Los nazis habían instalado su puestito de propaganda antijudía en plena calle Florida, yo creo que entre Córdoba y Viamonte. La democracia en la Argentina acababa de restablecerse o se estaba por restablecer. Imperaba entonces, después de tantos años de silenciamiento forzado, la ilusión de que cualquier clase de debate, toda entrada en fricción de las ideas, podía resultar una práctica cívica intrínsecamente encomiable. Yo no había leído todavía a Habermas, pero ya era el que lo leería: creía en las argumentaciones, en las persuasiones, en la resolución de conflictos por vía comunicativa.
Ya no pienso igual: me pasé, por convicción, a la noción de discursos en guerra; y discuto con quien sea, pero con los nazis ya no. Aquella tarde, sin embargo, lo hice. Lo recuerdo bien, pese a los años transcurridos. ¡Y cómo olvidarlo, si fue mi primera discusión política fuera de casa (es decir, de mi papá) y fuera de las aulas de mi colegio (aquellos sardónicos condiscípulos míos, que admiraban al ingeniero Alsogaray)!
El planteo de los nazis en Florida era el siguiente: que el sionismo, los judíos, la sinarquía internacional, el Estado de Israel se disponían a la conquista del mundo. Detallaban en un mapa algo impreciso los avances israelíes y llamaban, ante tal evidencia, a acabar con los judíos de una buena vez por todas. Yo me acerqué, insignificante como siempre, y aprovechando una breve pausa que se produjo en la andanada de odio, alegué que encontraba sustancialmente falsas las identificaciones propuestas; que ser judío no necesariamente implicaba avalar ni estar de acuerdo con los cuantiosos atropellos de ciertas políticas israelíes, más concretamente las de sus gobiernos de derecha, y que una prueba concreta de lo que estaba planteando era, sin ir más lejos, yo mismo. Uno de los nazis acudió y me abrazó, en aparente gesto de afecto. Gesto que mantuvo mientras me susurraba que mi planteo le resultaba sumamente interesante, que por qué no lo desarrollaba con él un poquito hacia el costado (es decir, donde el resto no podía oírnos).

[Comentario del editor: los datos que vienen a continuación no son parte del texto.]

190. Beta Oxidation of Long Chain Fatty Acid (MAR00975), EC 4.2.1.74
   (15Z)-tetracosenoyl-CoA + 3 CoA + 3 H2O + 3 NAD+ + 3 O2 → 3 acetyl-CoA + 3 H+ + 3 H2O2 + 3 NADH + oleoyl-CoA  (peroxisome)
   Genes: (ACAA1 and HSD17B4 and ACOX1) or (ACAA1 and EHHADH and ACOX1)

191. Acetyl Coenzyme A C-Acyltransferase (MAR03483), EC 2.3.1.16
   3-oxo-all-cis-6,9,12,15,18-tetracosapentaenoyl-CoA + CoA + 2 H+ ⇌ acetyl-CoA + (7Z,10Z,13Z,16Z)-docosatetraenoyl-CoA  (peroxisome)
   Genes: ACAA1
   Evidence: PMID 11734209

192. Beta Oxidation of Long Chain Fatty Acid (MAR00952), EC 4.2.1.74
   CoA + H2O + NAD+ + O2 + (7Z,10Z,13Z,16Z)-docosatetraenoyl-CoA → acetyl-CoA + arachidonyl-CoA + H+ + H2O2 + NADH  (peroxisome)
   Genes: (ACAA1 and HSD17B4 and ACOX1) or (ACAA1 and EHHADH and ACOX1)

193. Palmitoyl Coenzyme A:L-Carnitine O-Palmitoyltransferase (MAR02123), EC 2.3.1.21
   arachidonyl-CoA + L-carnitine → CoA + arachidonyl-carnitine  (peroxisome)
   Genes: CPT1A and CPT2
   Evidence: PMID 1735445, 1988962, 2355017, 6361812, 7892212

194. Beta Oxidation of Long Chain Fatty Acid (MAR00977), EC 4.2.1.74
   (9Z,12Z,15Z,18Z)-tetracosatetraenoyl-CoA + CoA + H2O + NAD+ + O2 → acetyl-CoA + H+ + H2O2 + NADH + (7Z,10Z,13Z,16Z)-docosatetraenoyl-CoA  (peroxisome)
   Genes: (ACAA1 and HSD17B4 and ACOX1) or (ACAA1 and EHHADH and ACOX1)

195. Beta Oxidation of Long Chain Fatty Acid (MAR00978), EC 4.2.1.74
   (9Z,12Z,15Z,18Z,21Z)-tetracosapentaenoyl-CoA + CoA + H2O + NAD+ + O2 → acetyl-CoA + H+ + H2O2 + NADH + (7Z,10Z,13Z,16Z,19Z)-docosapentaenoyl-CoA  (peroxisome)
   Genes: (ACAA1 and HSD17B4 and ACOX1) or (ACAA1 and EHHADH and ACOX1)

196. Beta Oxidation of Long Chain Fatty Acid (MAR00982), EC 4.2.1.74
   (6Z,9Z,12Z,15Z,18Z)-tetracosapentaenoyl-CoA + CoA + H2O + NAD+ + O2 → (4Z,7Z,10Z,13Z,16Z)-docosapentaenoyl-CoA + acetyl-CoA + H+ + H2O2 + NADH  (peroxisome)
   Genes: (ACAA1 and HSD17B4 and ACOX1) or (ACAA1 and EHHADH and ACOX1)

197. Beta Oxidation of Long Chain Fatty Acid (MAR00968), EC 4.2.1.74
   (4Z,7Z,10Z,13Z,16Z)-docosapentaenoyl-CoA + CoA + H2O + NAD+ + O2 → acetyl-CoA + H+ + H2O2 + NADH + (5Z,8Z,11Z,14Z,17Z)-eicosapentaenoyl-CoA  (peroxisome)
   Genes: (ACAA1 and HSD17B4 and ACOX1) or (ACAA1 and EHHADH and ACOX1)

198. Beta Oxidation of Long Chain Fatty Acid (MAR00927), EC 4.2.1.74
   CoA + H2O + NAD+ + (5Z,8Z,11Z,14Z,17Z)-eicosapentaenoyl-CoA → acetyl-CoA + H+ + NADH + (6Z,9Z,12Z,15Z)-octadecatetraenoyl-CoA  (peroxisome)
   Genes: (ACAA1 and EHHADH and ACOX1) or (ACAA1 and HSD17B4 and ACOX1)

199. Beta Oxidation of Long Chain Fatty Acid (MAR00833), EC 4.2.1.74
   5 CoA + 5 H2O + 5 NAD+ + O2 + (6Z,9Z,12Z,15Z)-octadecatetraenoyl-CoA → 5 acetyl-CoA + 5 H+ + H2O2 + 5 NADH + octanoyl-CoA  (peroxisome)
   Genes: (ACAA1 and HSD17B4 and ACOX1) or (ACAA1 and EHHADH and ACOX1)

200. Fatty Acid Beta Oxidation (C8->C6), Peroxisomal (MAR06344)
   CoA + H2O + NAD+ + O2 + octanoyl-CoA → acetyl-CoA + H+ + H2O2 + hexanoyl-CoA + NADH  (peroxisome)
   Genes: ACAA1 and EHHADH and HSD17B4 and ACOX1
   Evidence: PMID 11411544

201. Fatty Acid Beta Oxidation (C6->C4), Peroxisomal (MAR06284)
   CoA + H2O + hexanoyl-CoA + NAD+ + O2 → acetyl-CoA + butyryl-CoA + H+ + H2O2 + NADH  (peroxisome)
   Genes: ACAA1 and EHHADH and HSD17B4 and ACOX1
   Evidence: PMID 11356164

202. Acylcoa Hydrolase, Peroxisome (MAR10377)
   H2O + hexanoyl-CoA → CoA + H+ + Hexanoate (N-C6:0)  (peroxisome) Closed in the default model.

203. Fatty Acid Beta Oxidation (C18:4->C16:4), Peroxisomal (MAR05366)
   CoA + H2O + NAD+ + O2 + (6Z,9Z,12Z,15Z)-octadecatetraenoyl-CoA → acetyl-CoA + H+ + H2O2 + NADH + 4,7,10,13-Hexadecatetraenoyl Coenzyme A  (peroxisome)
   Genes: ACAA1 and EHHADH and HSD17B4 and ACOX1
   Evidence: PMID 20558530

204. Fatty Acid Beta Oxidation (C16:4->C16:5), Peroxisomal (MAR05300)
   O2 + 4,7,10,13-Hexadecatetraenoyl Coenzyme A → H2O2 + 2,4,7,10,13-Hexadecapentaenoyl Coenzyme A  (peroxisome)
   Genes: ACOX1
   Evidence: PMID 18536048, 17458872

205. Fatty Acid Beta Oxidation (C16:5->C16:4), Peroxisomal (MAR05321)
   H+ + NADPH + 2,4,7,10,13-Hexadecapentaenoyl Coenzyme A → NADP+ + 3,7,10,13-Hexadecatetraenoyl Coenzyme A  (peroxisome)
   Genes: DECR2
   Evidence: PMID 11514237

206. Isomerization (C16:4), Peroxisomal (MAR05309)
   3,7,10,13-Hexadecatetraenoyl Coenzyme A → 2,7,10,13-Hexadecatetraenoyl Coenzyme A  (peroxisome)
   Genes: EHHADH or ECI2
   Evidence: PMID 1495956, 2303409, 10419495, 3582650

207. Fatty Acid Beta Oxidation (C16:4->C14:3), Peroxisomal (MAR05256)
   CoA + H2O + NAD+ + 2,7,10,13-Hexadecatetraenoyl Coenzyme A → acetyl-CoA + H+ + NADH + 5,8,11-Tetradecatrienoyl Coenzyme A  (peroxisome)
   Genes: ACAA1 and EHHADH and HSD17B4
   Evidence: PMID 7876265, 20558530

208. Fatty Acid Beta Oxidation (C14:3->C12:3), Peroxisomal (MAR05178)
   CoA + H2O + NAD+ + O2 + 5,8,11-Tetradecatrienoyl Coenzyme A → acetyl-CoA + H+ + H2O2 + NADH + 3,6,9-Dodecatrienoyl Coenzyme A  (peroxisome)
   Genes: ACAA1 and EHHADH and HSD17B4 and ACOX1
   Evidence: PMID 20558530

209. Isomerization (C12:3), Peroxisomal (MAR05093)
   3,6,9-Dodecatrienoyl Coenzyme A → 2,6,9-Dodecatrienoyl Coenzyme A  (peroxisome)
   Genes: EHHADH or ECI2
   Evidence: PMID 1495956, 2303409, 10419495, 3582650

210. Fatty Acid Beta Oxidation (C12:3->C10:2), Peroxisomal (MAR05086)
   CoA + H2O + NAD+ + 2,6,9-Dodecatrienoyl Coenzyme A → acetyl-CoA + H+ + NADH + 4,7-Decadienoyl Coenzyme A  (peroxisome)
   Genes: ACAA1 and EHHADH and HSD17B4
   Evidence: PMID 20558530, 20064629

211. Fatty Acid Beta Oxidation (C10:2->C10:3), Peroxisomal (MAR04981)
   O2 + 4,7-Decadienoyl Coenzyme A → H2O2 + 2,4,7-Decatrienoyl Coenzyme A  (peroxisome)
   Genes: ACOX1
   Evidence: PMID 18536048, 17458872

212. Fatty Acid Beta Oxidation (C10:3->C10:2), Peroxisomal (MAR05017)
   H+ + NADPH + 2,4,7-Decatrienoyl Coenzyme A → NADP+ + 3,7-Decadienoyl Coenzyme A  (peroxisome)
   Genes: DECR2
   Evidence: PMID 11514237

213. Isomerization (C10:2), Peroxisomal (MAR04991)
   3,7-Decadienoyl Coenzyme A → 2,7-Decadienoyl Coenzyme A  (peroxisome)
   Genes: EHHADH or ECI2
   Evidence: PMID 1495956, 2303409, 10419495, 3582650

214. Fatty Acid Beta Oxidation (C10:2->C8:1), Peroxisomal (MAR04987)
   CoA + H2O + NAD+ + 2,7-Decadienoyl Coenzyme A → acetyl-CoA + H+ + NADH + 5-Octenoyl Coenzyme A  (peroxisome)
   Genes: ACAA1 and EHHADH and HSD17B4
   Evidence: PMID 20558530

215. Fatty Acid Beta Oxidation (C8:1->C6:1), Peroxisomal (MAR06322)
   CoA + H2O + NAD+ + O2 + 5-Octenoyl Coenzyme A → acetyl-CoA + H+ + H2O2 + NADH + 3-Hexenoyl Coenzyme A  (peroxisome)
   Genes: ACAA1 and EHHADH and HSD17B4 and ACOX1
   Evidence: PMID 20558530

216. Isomerization (C6:1), Peroxisomal (MAR06282)
   3-Hexenoyl Coenzyme A → (2E)-hexenoyl-CoA  (peroxisome)
   Genes: EHHADH or ECI2
   Evidence: PMID 1495956, 2303409, 10419495, 3582650

217. Fatty Acid Beta Oxidation (C6:1->C4:0), Peroxisomal (MAR06280)
   (2E)-hexenoyl-CoA + CoA + H2O + NAD+ → acetyl-CoA + butyryl-CoA + H+ + NADH  (peroxisome)
   Genes: ACAA1 and EHHADH and HSD17B4
   Evidence: PMID 20064629

218. Fatty Acid Beta Oxidation (C22:5->C22:6), Peroxisomal (MAR05382)
   (4Z,7Z,10Z,13Z,16Z)-docosapentaenoyl-CoA + O2 → H2O2 + 2,4,7,10,13,16-Docosahexenoyl Coenzyme A  (peroxisome)
   Genes: ACOX1
   Evidence: PMID 18536048, 17458872

219. Fatty Acid Beta Oxidation (C22:6->C22:5), Peroxisomal (MAR05405)
   H+ + NADPH + 2,4,7,10,13,16-Docosahexenoyl Coenzyme A → NADP+ + 3,7,10,13,16-Docosapentenoyl Coenzyme A  (peroxisome)
   Genes: DECR2
   Evidence: PMID 11514237

220. Isomerization (C22:5), Peroxisomal (MAR05402)
   3,7,10,13,16-Docosapentenoyl Coenzyme A → 2,7,10,13,16-Docosapentenoyl Coenzyme A  (peroxisome)
   Genes: EHHADH or ECI2
   Evidence: PMID 1495956, 2303409, 10419495, 3582650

Pero esta historia de mi adolescencia admite, según creo, ser leída también en sentido inverso: no todo posicionamiento crítico contra las tropelías perpetradas por el Estado israelí implica antisemitismo. Quien lo diga o haya dicho simplifica o distorsiona, aplana o falsifica, malentiende o quiere engañar. No estoy tan seguro, por otra parte, de que exista en la sociedad argentina un verdadero rechazo del odio antijudío. Hace unos días, salió la noticia de que cierto político local, conocido por haber reivindicado a Hitler, recibiría doce millones de pesos para las PASO, y hubo una gran consternación general. Pero apenas la cifra se redujo de doce a cuatro, volvió la calma. Cuatro, por lo visto, ya pareció bien.